** WHAT THE TASK ASKS **
Find the number of lines below in which the word "Database" occurs. Write only that number.

Source records
:::
Transcription factor: NKX6-2 (NK6 homeobox 2)
Species: Homo sapiens
Database: ChEA3 tissue library, breast
Content: genes co-expressed with the factor in samples of this tissue

Co-expressed genes (300):
RD3, POTEA, RP11-388G3.1, OR51M1, RP4-633H17.2, PABPC1P13, IGHV1-12, MESTP2, IGHV1OR16-3, MKNK2P1, IGKV2-23, B3GNT2P1, GPR156, AC009237.5, SPA17P1, OR9S24P, RPS26P35, NCAPD2P1, RP11-266I3.8, IGKV2D-23, OR3D1P, CCDC102A, RP11-635O16.1, RP11-956A19.1, ENPP7P14,
GU182357.6, MED28P5, RP1-281E18.1, RPS21P8, CFL1P2, KRTAP2-5P, FAM90A7, RP11-324J13.1, RP11-468N14.5, IGLV7-35, REXO1L4P, CHEK2P5, RP5-945F2.1, SETD6P1, HSPE1P19, RP11-32P22.1, RP11-1053O12.1, RP11-466F5.4, FAM90A21P, RP11-399L7.3, TUBB4BP4, RPS5P7, RPP40P1, CTD-2272G21.2, OR51G1,
CTD-2302A16.2, CTD-2553L13.7, RP11-170L3.5, AC152010.1, OR4A5, RP11-56P9.5, RP11-502M1.1, NPS, PYDC2, RP11-776A13.4, TAAR9, RPS27P12, YR211F11.2, CXorf65, RP11-113C12.2, CPLX3, MAP1LC3P, RP11-72M10.7, EFCAB8, RP11-293G6__B.8, RP11-365H23.1, HOXA13, CCNYL3, IGKV1D-22, EFHB,
RP4-591B8.3, RP11-1217F2.19, PABPC1P12, RNF5P1, RP11-96J19.1, BOD1L2, RPL7L1P12, GM2AP1, GFRA2, CTSLP1, RP11-210H10__A.1, PCDH8P1, AL590762.11, CDH22, IL2RG, SMARCE1P4, KIR2DS5, OR5M5P, RP11-216P16.7, KB-288A10.17, RP11-1007J8.1, OR12D3, RP11-738O11.13, HMGB3P14, AC007312.3,
TMEM100, RP11-15E1.6, RP11-496I2.4, RPL36AP35, KRTAP13-4, GLULP3, RP11-472G23.3, RP11-1217F2.22, AC006987.5, IGKV1-22, CCDC28A-AS1, RP11-707M1.7, CYP46A4P, MEMO1P4, SEMA6D, HMGN2P39, OSBPL9P1, DRD5P2, RP1-241P17.7, BNIP3P36, AP000351.3, EIF2S2P2, HOXA11, RP4-785G19.2, RP11-107C10.1,
SFTPC, DEFB113, ARL2BPP6, RP11-361A21.3, OR5AM1P, TFPT, RP11-94P14.1, RP11-754I20.1, CELA2B, SLC25A6, OR8U3, KCNT1, RPA2P3, METTL15P3, GPRASP3P1, RPSAP10, TEX36, TRAPPC2B, RP11-158D2.1, IMPDH1P6, EGLN3P1, RP11-1109M24.12, MTCO3P10, PDLIM1P2, AC090774.2,
AC004754.3, RP11-735A19.3, MTND5P6, YBX2P1, AC004987.9, OR4K6P, CNN2P3, RP11-197O8.1, RP4-777G9.1, AC128677.3, RPL35AP21, RP11-30P6.1, RP5-1050K3.3, SPTLC1P4, SLC10A6, RP11-468N14.1, HS3ST5, FUT7, ZNF45, KRT18P64, EGLN2, RP11-493E3.1, LRIT1, RPS4XP12, PDLIM1P3,
MTND4P4, RP11-44F14.4, BRD7P4, MARCHF3, RP11-511I11.2, RP11-626K17.5, MTND4LP7, RP11-152F13.10, CNN2P2, CFAP77, AC004022.8, AC002429.5, RP11-81A1.8, RP11-392A14.9, COLEC11, AC002366.3, RP11-310H4.6, XTBD1P1, UBL4B, AKAP8P1, TRGVB, RP11-1217F2.21, KIR2DS1, RP11-79C23.1, RP11-5P18.10,
OSTCP5, SMARCE1P3, NPIPB1P, RP11-466F5.3, AP1S2P1, LHCGR, OR7E62P, TYRO3P, RP11-157L3.11, SYN1, AL590763.16, RPL7L1P9, AC006987.6, LINC00328-2P, CDX4, CASQ1, SH2B1, BORCS8P1, IFNA21, NR4A3, MTCYBP29, PCARE, RP11-989E6.11, OR2T11, DTX2P1,
PABPC1P8, SPMIP7, SYT7, TRMT112P3, RP11-479A21.1, TYW1, MT1HL1, RP11-548K12.10, KLF2P2, MRPL22, TSPYL6, ALOX12P2, AC125634.1, RP11-501C14.9, FOXO4, FAM151B, FAM90A10, KNOP1P5, WDR75, MTATP6P19, RP11-644F5.12, ZP3RP, RAP1GAP, ADAM21P1, ESRRA,
RP11-568G11.4, CFL1P3, TBX21, OR7E122P, RP11-29O6.2, KARS1P2, PIK3C2B, WBP11P1, TRPV3, GRWD1, OR5AP1P, NUDT1, CEACAM22P, KLHL26, RPL10AP5, RP11-548K12.3, MTCYBP32, FOLH1B, GRIA3, RP11-272P10.3, RGSL1, RP11-192C21.3, OFD1P17, NDUFS5P2, RP11-707O23.5,
RPL21P108, IGLVIVOR22-1, AL121578.7, RP11-582E3.4, SBDS, FUT8, SAMD7, RP11-287F9.1, PSG7, RANBP10, TSPAN10, GOLGA2P3Y, NFKBIA, VN1R17P, UOX, SLC23A2, CYP2T3P, AF186192.5, RP11-366M4.14, LCE2A, GXYLT1P3, RP11-822E23.6, RP5-1173I20.1, RP13-36G14.3, PGAP4
Set: TG(18:4(6Z,9Z,12Z,15Z)/22:0/20:4(8Z,11Z,14Z,17Z))
Species: Homo sapiens
Database: Harmonizome dataset HMDB Metabolites of Enzymes
Link: http://www.hmdb.ca/metabolites/HMDB55388
Set type: metabolite
Association: protein-metabolite associations by manual literature curation
Measurement: association by literature curation

Genes (34):
CPT1B, PNLIPRP1, SLC27A1, CES1, LIPA, PNPLA4, LIPC, LIPE, MGLL, MOGAT1, APOB, APOE, APOA4, PLB1, PNLIPRP2, CETP, LIPF, CPT1A, CEL, MTTP, LIPG, PNPLA3, DGAT2, MOGAT3, APOC3,
DGAT1, APOA1, PNLIP, CPT2, APOA5, MOGAT2, CD36, LPL, P4HB
TIGD1 (tigger transposable element derived 1)
Homo sapiens, ChEA3 tissue library, skin

Content: genes co-expressed with the factor in samples of this tissue

Co-expressed genes (300):
B4GALNT2, ERVW-1, CCDC125, UNC80, SMG1P1, SMG1P3, SMG1, ZBTB37, CYB5R4, ZNF670-ZNF695, GADL1, RP11-124L9.2, MYORG, NKTR, NOTCH2NLA, TEX9, APOL4, NAIP, AL023806.1, BIRC6, KMT2C, IGFL4, GOLGA2P5, HERC1, MON2,
HLA-DQA1, CFLAR, FGF13, KCNB1, STK33, ELMO1, VPS13C, STARD9, HELB, MPV17L, REL, SMAD2, ZNF471, WTIP, ATM, ATXN3, AKAP13, ACOT11, SFMBT2, TTC34, BLTP1, ACSF3, ZNF519, THADA, UTRN,
SHISA9, CLN5, TTC7B, ASH1L, KMT2A, KIAA1328, BRWD1, NPIPB4, SZT2, KLRD1, USP34, PARP8, WASH5P, CMSS1, RP11-848G14.5, ZNF562, ABCA9, KYNU, SPG11, AC024560.3, NOPCHAP1, ALPK1, C12orf76, CTD-2554C21.2, MDM4,
KATNAL2, CECR7, NFX1, ZNF445, AC008072.1, NBPF19, ZNF207, C4BPB, CCDC144BP, MYCBP2, VPS13D, SCART1, TCAF2, ANKRD36, NR2C2, MTRFR, CAPS2, AP000769.1, SMG1P5, ITPR2, HECTD4, BTAF1, FAM241A, SNX18P3, PCNX1,
ABCC9, FRYL, MACF1, POLR1HASP, ZC3H11D, BAZ2B, RALGAPA1, LRBA, SLC2A5, RP11-484L7.2, CIITA, PDSS1P1, RP11-1023L17.1, PARP15, POLR2J3, RP11-453N18.1, DDX17, PFN1P2, SYNE2, DNHD1, RBM33, FNTA, ZNF621, ZZEF1, ZEB2,
ARID1B, ZNF506, SSH2, SCAF11, INO80C, DDHD1, ZNF736, ABCA6, AGO3, SYNE1, ZNF280D, CHD2, CLEC2D, CHD6, OGT, SFT2D2, RNF213, TAS2R30, ANKRD20A19P, RBM5, ACSM2A, MEGF11, ARHGEF9, CEP350, IL16,
UBR5, POLR2J2, PCDHA4, CARINH, DMTF1, SERPINA10, CCSER1, NEGR1, CYP3A5, TESPA1, SPDYE16, TSHZ2, VPS13A, AVL9, TET2, SECISBP2, CEP192, ALG11, BCAS3, CCDC30, AOPEP, ZNF75BP, BOD1L1, MYSM1, ENOSF1,
DENND4C, CTD-2311M21.2, LDLRAD4, CLASP2, RBM39, LRRC37A4P, AP000347.2, ANKRD44, FNBP4, KDM4C, HNRNPA1P54, VPS13B, UBR4, SYNE3, NF1, FAM228B, ZNF638, ZNF26, RP11-9J18.1, NFAT5, ATP10B, RPAP2, ZNF460, N4BP2L2, OPHN1,
ACADSB, SMCHD1, ZBED6, PLCG2, ZNF37BP, TUT4, RGPD5, NCKAP1L, FOXD4L5, HERC2P9, STAG3, UBN2, ANKHD1, RP11-17E4.1, LRRC37A2, BRAF, DOCK8, FBXO15, NPIPB5, SUCLG2P4, ADAM32, SETX, ASPA, LNPEP, MKLN1,
SYNRG, MED13L, ST8SIA4, WDR7, RP11-536C10.3, HELZ, TAOK1, RICTOR, PEAK1, AKR1B15, RDH16, AKAP9, INTU, NLRC5, MARCHF1, ATR, ZNF37A, ZNF493, ANKRD12, PIK3C3, LHFPL5, PRKCH, ITK, MYO9A, PHYKPL,
CPLANE1, ZNF587, TPH2, TMEM161B, MBD5, STAG3L5P, MAPKAPK5, GPATCH2L, NCOR1, CD163, PLEKHM1P1, ALG10B, CHST12, IKZF3, L2HGDH, SCAND2P, CCNL2P1, NFATC2, GALR1, ZNF780B, USP24, DOCK4, WDFY3, COA1, TOGARAM2,
MGA, TRRAP, SHROOM4, ZNF780A, WDPCP, RYR2, RSRP1, ZNF442, PPP1R12B, ZNF814, INTS6, RIC1, JAML, UGGT2, RABGAP1L, TBC1D8, RP11-252A24.2, TAS2R3, TNRC6B, ASB3, DYNAP, PLD1, KANSL1L, DMXL1, FAM47E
:::
** TASK ANSWER **
2